== ACTIVITY ==
The response must contain every line from the records below that has "nasopharyngeal".

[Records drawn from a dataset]

Pathway figure: Small biomarkers with massive impacts: PI3K/AKT/mTOR signalling and microRNA crosstalk regulate nasopharyngeal carcinoma
Paper: Small biomarkers with massive impacts: PI3K/AKT/mTOR signalling and microRNA crosstalk regulate nasopharyngeal carcinoma. Hai-Long LI, et al. Biomark Res. 2022;10:52. PMC9327212, F2
Possible Homo sapiens genes, matched automatically to the figure's text: AKT1, AKT2, AKT3, MTOR, PIK3CA, PIK3CB, PIK3CD, PIK3CG, PIK3R3, PIK3R4, PIK3R5, PIK3R6, PIK3R1, PIK3R2, ITK, SLC22A3

Caption: The underlying mechanisms of the PI3K/AKT/mTOR signalling pathway in NPC
Possible Homo sapiens genes, matched automatically to the figure's text: PHGDH, PSAT1, PSPH, DHFR, MTHFD1, SHMT1, MTHFD2, SHMT2

Caption: Serine/glycine metabolism in proliferating cells. (a) The serine synthesis pathway (SSP). Serine can be imported from the extracellular environment by several members of the SLC superfamily of transporters, and it can also be synthesized de novo in the cytosol via the SSP. The SSP branches from glycolysis at the point of 3-phosphoglycerate (3-PG) and involves three sequential reactions catalyzed by 3-phosphoglycerate dehydrogenase (PHGDH), phosphoserine aminotransferase (PSAT1) and phosphoserine phosphatase (PSPH). Up to 10% of glycolytic carbon is shunted into the SSP in cancer cells. The gene encoding PHGDH is recurrently amplified in a subset of human cancers, and is frequently overexpressed even in the absence of amplification. The endproduct of the SSP, serine, allosterically activates pyruvate kinase M2 (PKM2), allowing glycolytic flux to increase. Thus, when serine is depleted PKM2 activity becomes suppressed and glycolytic intermediates including 3-PG accumulate to supply the SSP. In addition, the glycolytic intermediate 2-phosphoglycerate (2-PG) activates PHGDH. Thick blue arrows indicate multistep pathways and blue text indicates their products. Dotted green line and ‘+’ symbol indicate enzymatic activation mechanisms. (b) Contribution of serine and glycine to one-carbon metabolism. In proliferating mammalian cells, the mitochondrial isoform serine hydroxymethyltransferase 2 (SHMT2), and not cytosolic SHMT1, is the primary catalyst of serine to glycine conversion (the SHMT1 reaction is indicated by a thin dotted line, and the SHMT2 reaction by a thick solid line, to illustrate the primary flow of carbon). The SHMT reaction transfers a one-carbon unit from serine to tetrahydrofolate (THF), generating glycine and 5,10-methylenetetrahydrofolate (5,10-CH2-THF). The mitochondrial glycine cleavage system (GCS) transfers a one-carbon unit from glycine to THF, also generating 5,10-CH2-THF. This intermediate is oxidized in the mitochondrion by methylenetetrahydrofolate dehydrogenase 2 (MTHFD2) or MTHFD2-like (MTHFD2L) to yield 10-formyl-THF. THF can be regenerated from 10-formyl-THF, with the release of formate, in a reaction catalyzed by MTHFD1L. After transport into the cytosol, formate is consumed by the trifunctional MTHFD1 along with cytosolic THF, generating cytosolic 10-formyl-THF, which is required for purine synthesis, and cytosolic 5,10-CH2-THF. The latter intermediate donates the one-carbon unit to convert deoxyuridine monophosphate (dUMP) to deoxythymidine monophosphate (dTMP), a reaction catalyzed by thymidylate synthase (TYMS). The other product of the TYMS reaction, dihydrofolate, is converted back to tetrahydrofolate by the enzyme dihydrofolate reductase (DHFR). TYMS is a target of the commonly used chemotherapy drugs pemetrexed and 5-fluorouracil (5-FU), and DHFR is a target of pemetrexed and methotrexate. Cytosolic 5,10-CH2-THF also donates a one-carbon unit for homocysteine methylation in the methionine cycle. Thick blue arrows indicate multistep pathways and blue text indicates their products. Reactions involving transfer of one-carbon units are highlighted with the text ‘1C’ in blue. Abbreviations:α-KG, α-ketoglutarate; ENO, enolase; LDH, lactate dehydrogenase; PGAM, phosphoglycerate mutase; Pi, inorganic phosphate; 3-PG, 3-phosphoglycerate; SSP, serine synthesis pathway. Amino acids are denoted by their standard three-letter abbreviations.
Paper: Targeting amino acid metabolism for cancer therapy. Michael J. Lukey, et al. Drug Discov Today. ;22(5):796-804. PMC5429979, Figure 3
Pathway figure: Serine/glycine metabolism in proliferating cells
MNXR169962: reaction in the MetaNetX namespace

Reaction: reduced [flavodoxin] (MNXM1090175) + a (7R,8R)-7,8-dihydroxy-C2-C8-saturated long-chain fatty acyl-[ACP] (MNXM1090643) + O2 (MNXM735438) = oxidized [flavodoxin] (MNXM1090176) + 7-oxoheptanoyl-[ACP] (MNXM1090644) + a fatty aldehyde (MNXM53135) + 2 H2O (WATER)
Not balanced or not checked.
Compounds:
- reduced [flavodoxin] (MNXM1090175; rheaG:10622)
- a (7R,8R)-7,8-dihydroxy-C2-C8-saturated long-chain fatty acyl-[ACP] (MNXM1090643; rheaG:13419)
- O2 (MNXM735438; chebi:15379), O2, charge 0, SMILES O=O
- oxidized [flavodoxin] (MNXM1090176; rheaG:10623)
- 7-oxoheptanoyl-[ACP] (MNXM1090644; rheaG:13420)
- a fatty aldehyde (MNXM53135; chebi:35746), CHO*, charge 0, SMILES [*]C=O
- H2O (WATER; mnx:WATER), H2O, charge 0, SMILES [H]O[H]

The same reaction in each source database:
- Rhea 52980: a (7R,8R)-7,8-dihydroxy-C2-C8-saturated long-chain fatty acyl-[ACP] + reduced [flavodoxin] + O2 = 7-oxoheptanoyl-[ACP] + a fatty aldehyde + oxidized [flavodoxin] + 2 H2O + H(+)
- malfunction (reduced SCD1 activity in the liver causes endoplasmic reticulum stress that is only normalized by exogenous or endogenous oleate but not palmitoleate. SCD1 deficiency-mediated glucose uptake in skeletal muscle and brown adipose tissue feeds toward glycogen synthesis. Localized and systemic SCD1 deficiency increases glucose uptake in white adipose tissue through apparently different mechanisms involving GLUT1 and GLUT4, respectively. Liver-specific SCD1 KO mice exhibit different phenotypes compared to skin-specific SCD1 KO mice, suggesting that SCD1 products, monounsaturated fatty acids, carry out different functions in different tissues. Global SCD1 KO mice are protected against high carbohydrate diet and high fat diet-induced adiposity and hepatic steatosis. Liver-specific SCD1 knockout mice fed high-fat diet show a significant reduction of white adipose tissue weights compared with control mice. Hepatic SCD1 deficiency causes a significant reduction in hepatic lipogenic gene expression and reduced de novo lipogenesis associated with reduced hepatic triglyceride secretion. Skin-specific knockout mice show protection against high-fat diet-induced adiposity along with increased energy expenditure expected to be sufficient to counter increased calorie intake associated with feeding high-fat diet. In addition, similar to SCD1 global KO mice, skin-specific KO mice are hyperphagic and maintain lean phenotype accompanied by protection against extended high-fat diet feeding-induced insulin resistance. Skin-specific KO mice exhibit increased cold sensitivity and died within 3 h of cold exposure due to hypoglycemia. SCD1 isozyme-specific knockout phenotypes with respect to the other isozymes, detailed overview); Mus musculus [ALJohani 2017]
- malfunction (reduction of SCD1 activity and mRNA expression impaired the formation of cell membrane lipids with the decrease of fatty acid biosynthesis and desaturation, leading to cease cancer cell proliferation and induction of cell apoptosis. Inhibition of stearoyl-CoA desaturase 1 (SCD1) effectively suppresses tumor cell proliferation and induce apoptosis in numerous neoplastic lesions, SCD1-mediated anti-tumor effect. Endo-lipid messenger ceramides play a critical role in tumor fate modulated by SCD1 inhibition. Inhibition of SCD1 activity promotes apoptosis attributed to mitochondria dysfunctions, upregulation of reaction oxygen species (ROS), alteration of mitochondrial transmembrane potential, and translocation of mitochondrial protein cytochrome C in colorectal cancer cells. These effects are mediated by intracellular ceramide signals through induction of ceramide biosynthesis, rather than exclusive saturated fatty acid accumulation. Inhibitor A939 dramatically increases intracellular long-chain saturated ceramide levels including C18:0 ceramide, C20:0 ceramide, C22:0 ceramide, and C24:0 ceramide, while it slightly increases middle-chain saturated ceramide C16:0 and does not affect monounsaturated C24:1 ceramide); Homo sapiens [Chen 2016]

== RESPONSE AREA ==
Pathway figure: Small biomarkers with massive impacts: PI3K/AKT/mTOR signalling and microRNA crosstalk regulate nasopharyngeal carcinoma
Paper: Small biomarkers with massive impacts: PI3K/AKT/mTOR signalling and microRNA crosstalk regulate nasopharyngeal carcinoma. Hai-Long LI, et al. Biomark Res. 2022;10:52. PMC9327212, F2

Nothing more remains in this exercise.